Fid. & Dep. Co. of Md. v. Cloy Const. Co.

425 So. 2d 887
CourtLouisiana Court of Appeal
DecidedJanuary 4, 1983
Docket82 CA 0205, 82 CA 0206
StatusPublished
Cited by7 cases

This text of 425 So. 2d 887 (Fid. & Dep. Co. of Md. v. Cloy Const. Co.) is published on Counsel Stack Legal Research, covering Louisiana Court of Appeal primary law. Counsel Stack provides free access to over 12 million legal documents including statutes, case law, regulations, and constitutions.

Bluebook
Fid. & Dep. Co. of Md. v. Cloy Const. Co., 425 So. 2d 887 (La. Ct. App. 1983).

Opinion

425 So.2d 887 (1983)

FIDELITY & DEPOSIT COMPANY OF MARYLAND
v.
CLOY CONSTRUCTION COMPANY, INC., et al.
COLEMAN OLDSMOBILE, INC.
v.
CLOY CONSTRUCTION COMPANY, INC., et al.

Nos. 82 CA 0205, 82 CA 0206.

Court of Appeal of Louisiana, First Circuit.

January 4, 1983.

*888 David S. Bell, Baton Rouge, for Fidelity & Deposit Co. of Maryland.
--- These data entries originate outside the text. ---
(3E)-4,8-dimethylnona-1,3,7-triene biosynthesis I

Organisms with evidence: Zea mays, Vitis vinifera, Arabidopsis thaliana, Cucumis sativus, Gossypium hirsutum, Malus domestica, Phaseolus lunatus, Populus tremula x Populus tremuloides, Populus trichocarpa x Populus deltoides, Zea mays
Source: PlantCyc 17.0

Reactions in order:
1. (2E,6E)-farnesyl pyrophosphate + H2O => (3S,6E)-nerolidol + pyrophosphate (EC 4.2.3.48; RXN-8616)
   enzyme: (3S,6E)-nerolidol synthase [Setaria italica], encoded by Seita.1G108500, Seita.1G108600
   enzyme: (3S)-nerolidol synthase [Selaginella moellendorffii], encoded by MTPSL22; evidence: PMID 22908266. Note: MTPSL22 is a member of a large family of terpene synthases in the basal non-vascular lycophyte Selaginella moellendorffii. Interestingly, this lycophyte has terpene synthases that resemble many of their plant counterparts, however it also has a number of proteins, including MTPSL22, with greater similarity to microbial terpene synthases. The activities of these microbial-type terpene synthase-like genes were analyzed using recombinant protein. MTPSL22 appears to produce (3S)-linalool and (3S,6E)-nerolidol as its major products. Both of these compounds have been identified in the set of volatiles emitted from Selaginella moellendorffii treated with the fungal elicitor alamethicin suggesting that they may play a role in plant defense.
   enzyme: (3S)-(E)-nerolidol synthase [Zea mays], gene not recorded; evidence: PMID 10805454. Note: An enzyme with (3S)-(E)-nerolidol synthase activity was isolated from a cell-free extract of two-week-old maize leaves that had been fed upon by larvae of Spodoptera littoralis (lepidopteran Egyptian cotton leafworm). The enzyme preparation is completely inactive in the absence of added divalent cations and the presence of 1mM EDTA. Activity is fully restored by the addition of Mg2+ to a saturating concentration of 1 mM. Mn2+ was about half as effective as Mg2+ at 1 mM, but inhibited the enzyme activity at higher concentrations. Other divalent cations (Ca2+, Zn2+, Ni2+, Cu2+, Co2+) were less effective. The Km value for Mg2+ is 125 μM. The enzyme does not catalyze the formation of linalool, therefore the maize nerolidol synthase appears to be relatively specific for its C15 substrate.
2. (3S,6E)-nerolidol + a reduced [NADPH-hemoprotein reductase] + dioxygen => (3E)-4,8-dimethylnona-1,3,7-triene + but-3-en-2-one + an oxidized [NADPH-hemoprotein reductase] + H2O (EC 1.14.14.59; RXN-11911)
   enzyme: DMNT synthase [Arabidopsis thaliana], encoded by CYP82G1 (AT3G25180); evidence: PMID 21088219, 11710601. Note: CYP82G1 is a member of the cytochrome p450 monooxygenase family of enzymes that appears to play an important role in volatile homoterpene production in Arabidopsis thaliana col, and more specifically, catalyzes the final step in the production of 4,8,12-trimethyl-1,3,7,11-tridecatetraene (TMTT) and (3E)-4,8-dimethylnona-1,3,7-triene (DMNT). The exact mechanism of enzyme action is still being investigated. It is possible that CYP82G1 may promote the direct transformation of (E,E)-geranyllinalool and (3R,6E)-nerolidol to TMTT and DMNT, respectively, with the concomittant release of but-1-en-3-one. But it is also possible that a two-step conversion occurs that includes the formation of intermediate compounds C18 (E,E)-farnesylacetone (from TMTT) and C13 (E)-geranylacetone (from DMNT). CYP82G1 appears to be relatively specific for these two substrates because enzyme assays performed in yeast with several different structural isomers and related compounds, such as (3R)-linalool did not lead to product formation. Both TMTT and DMNT have been implicated in plant defense and plant communication in a number of other species. Arabidopsis makes no, or only marginal levels of, DMNT in planta likely due to the apparent absence of a nerolidol synthase enzyme (see DMNT biosynthesis). However, TMTT is produced by Arabidopsis, particularly in some biotic stress situations. For example, leaf damage by the specialist herbivore pest Pieris rapae can lead to TMTT production which then attracts the parasitoid wasp Cotesia rubecula that feeds on P. rapae larvae to reduce the damage they inflict. This is consistent with the observation that CYP82G1 transcript levels are increased in inflorescences and leaves following insect feeding. In addition, there is evidence that transcript levels for CYP82G1 are elevated in response to a fungal elicitor and infection with Pseudomonas syringae pv. tomato str. DC3000. Several lines of evidence suggest that multiple layers of regulation contribute to the control of CYP82G1 and the biosynthesis of TMTT. For example, CYP82G1 has a high transcription coexpression coefficient with the upstream enzyme in the pathway, GES, CYP82G1 transcripts may be stabilized by elicitor treatment, and TMTT production depends, in an unknown way, on the jasmonate-signalling associated F-box protein COI1.
3. (2E,6E)-farnesyl pyrophosphate + H2O => (3R,6E)-nerolidol + pyrophosphate (EC 4.2.3.49; RXN-11575)
   enzyme: (3R)-(E)-nerolidol synthase [Zea mays], encoded by TPS1; evidence: PMID 12481088. Note: The TPS1 gene was isolated from a maize EST library based on sequence similarities with terpene synthases from other species. This gene was characterized by heterologous expression in Escherichia coli where it was shown to encode a terpene synthase. The bacterial extract containing the heterologous protein was incubated in the presence of geranyl diphosphate, (2E,6E)-farnesyl diphosphate and geranylgeranyl diphosphate. The enzyme did not accept geranylgeranyl diphosphate as substrate. In the presence of (2E,6E)-farnesyl diphosphate, the enzyme produces three acyclic sesquiterpenes: (2E,6E)-farnesol (45%), (3R,6E)-nerolidol (29%) and (E)-β-farnesene (26%). In the presence of geranyl diphosphate, the enzyme produces two acyclic monoterpenes: (3R)-linalool and geraniol. A chiral analysis of linalool showed that it was almost exclusively in its (3R)-enantiomeric form. Divalent cations are required for activity. Mg2+ and Mn2+ ions gave substantial activity (the highest activity was obtained with Mg2+ at 5 mM). The respective Km values for Mg2+ and Mn2+ are 470 and 26 μM.
4. H+ + (3R,6E)-nerolidol + NADPH + dioxygen => (3E)-4,8-dimethylnona-1,3,7-triene + but-3-en-2-one + NADP+ + 2 H2O (EC 1.14.13; RXN-8619)
   no enzyme is linked to this step in the database

Genes (5): Seita.1G108500, MTPSL22, Seita.1G108600, CYP82G1, TPS1

Identifier: PWY-5434
Pathway class: (3E)-4,8-dimethylnona-1,3,7-triene biosynthesis
Linked pathways: (2E,6E)-farnesyl pyrophosphate -> trans, trans-farnesyl pyrophosphate biosynthesis
Expected taxonomic range: Viridiplantae
References: PMID 15796607, 11607325, 12481088, 10805454, 14756770, 16580034, 10482672, 11607499, 21088219

Summary:
General Background The two acyclic homoterpenes (3E)-4,8-dimethylnona-1,3,7-triene (DMNT) and 4,8,12-trimethyl-1,3,7,11-tridecatetraene (TMTT) are widespread constituents of flower fragrances. These homoterpenes are released from the foliage of many plant species following herbivore damage. These compounds are part of the arsenal used in plant tritrophic 'indirect defense', which uses the volatile compounds to attract predators of the herbivores and help them locate their prey so that they do less damage to the host plants [PMID 10517823, 16723271]. It has been suggested that DMNT might be stored as a β-glucoside of its sesquiterpenoid precursor (3S,6E)-nerolidol and is cleaved by a β-glucosidase contained in the regurgitant of the feeding insect. DMNT would then be generated by an oxidative degradation as exemplified in this pathway. Synthesis of sesquiterpenes occurs in the cytosol, however, several studies have shown that the isoprene units of DMNT originate both from the cytosolic mevalonate pathway I and the plastidic methylerythritol phosphate pathway [PMID 15796607, 16580034]. About This Pathway The FPP isoprenoid precursor to this pathway is first acted on by a terpene synthase to form nerolidol. Two different enantiomers may be formed. Different plant species have been observed to contain one or both of these enantiomers (see refs in ) and plant enzymes that produce both the R-enantiomer [PMID 12481088] and the S-enantiomer [PMID 10805454, 10482672] have been experimentally identified. The next step in the pathway is an oxidative degradation. This was long hypothesized to occur through the activity of a cytochrome p450 monooxygenase, but experimental proof was lacking until an Arabidopsis p450 enzyme, CYP82G1, was discovered that can catalyze the formation of DMNT from (3S,6E)-nerolidol when expressed in yeast [PMID 21088219]. CYP82G1 is unlikely to perform this function in planta because Arabidopsis thaliana col does not appear to have a nerolidol synthase. However, several potential orthologs of this enzyme in DMNT-producing species may be good candidates to test for DMNT synthase activty. For example, poplar produces DMNT [PMID 14756770] and has a member of the CYP82 family of enzymes, CYP82L2 with 53% amino acid identity to CYP82G1[PMID 21088219]. Although CYP82G1 acted on the (3S,6E)-nerolidol and a number of other plant species, such as Phaseolus lunatus (lima bean), exclusively act on the S-enantiomer, a broad survey of plants revealed that there are examples of species where both enantiomers can be used. And a direct test revealed that the R-enantiomer can be taken up and used by maize to produce DMNT [PMID 12481088]. Although there is now firm evidence that a cytochrome p450 enzyme can catalyze the formation of DMNT the exact mechanism of enzyme action is still being investigated. For instance, it is possible that CYP82G1 may promote the direct transformation of (3S,6E)-nerolidol to DMNT with the concomittant release of but-1-en-3-one as depicted in this pathway diagram. However, this reaction is labeled a "hypothetical" because this has not been experimentally verified. Interestingly, the formation of but-1-en-3-one has not been detected in reactions using an analogous compound TMTT when CYP82G1 is expressed in yeast (see TMTT biosynthesis)[PMID 21088219]. The authors state that but-1-en-3-one may not be detected because of its high chemical reactivity. However, it is also possible that a two-step conversion may occur that includes the formation of intermediate C-13 compound (E)-geranylacetone. This compound has been detected to exist in numerous plant species such as apple and Eucalyptus falcata [PMID 20860027, 20658674]. Several researchers have examined this (3S,6E)-nerolidol to DMNT chemical conversion in different plants ( and see refs in [PMID 21088219]), but further work will be required to clarify the exact manner in which the final step of this pathway is executed.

Robert L. Kleinpeter, Baton Rouge, for Coleman Oldsmobile, Inc.

John C. Miller, Baton Rouge, for Paul T. Stewart, Architect.

Martin C. Schroeder, Baton Rouge, for Cloy Const. Co., Inc., et al.

Before PONDER, SAVOIE and ELLIS, JJ.

SAVOIE, Judge.

These consolidated suits result from two contracts between Cloy Construction Company, Inc. (Cloy) and Coleman Oldsmobile, Inc. (Coleman).

The first contract was for the construction of the present Coleman Oldsmobile facility in Baton Rouge. The construction was to be performed in accordance with the plans and specifications prepared by Paul F. Stewart, the architect retained by Coleman. Cloy's performance on this contract was bonded by the Fidelity and Deposit Company of Maryland.

The second contract was an oral agreement. Under this contract, Cloy agreed to provide certain fill for the lot adjacent to the construction. This lot was also owned by Coleman.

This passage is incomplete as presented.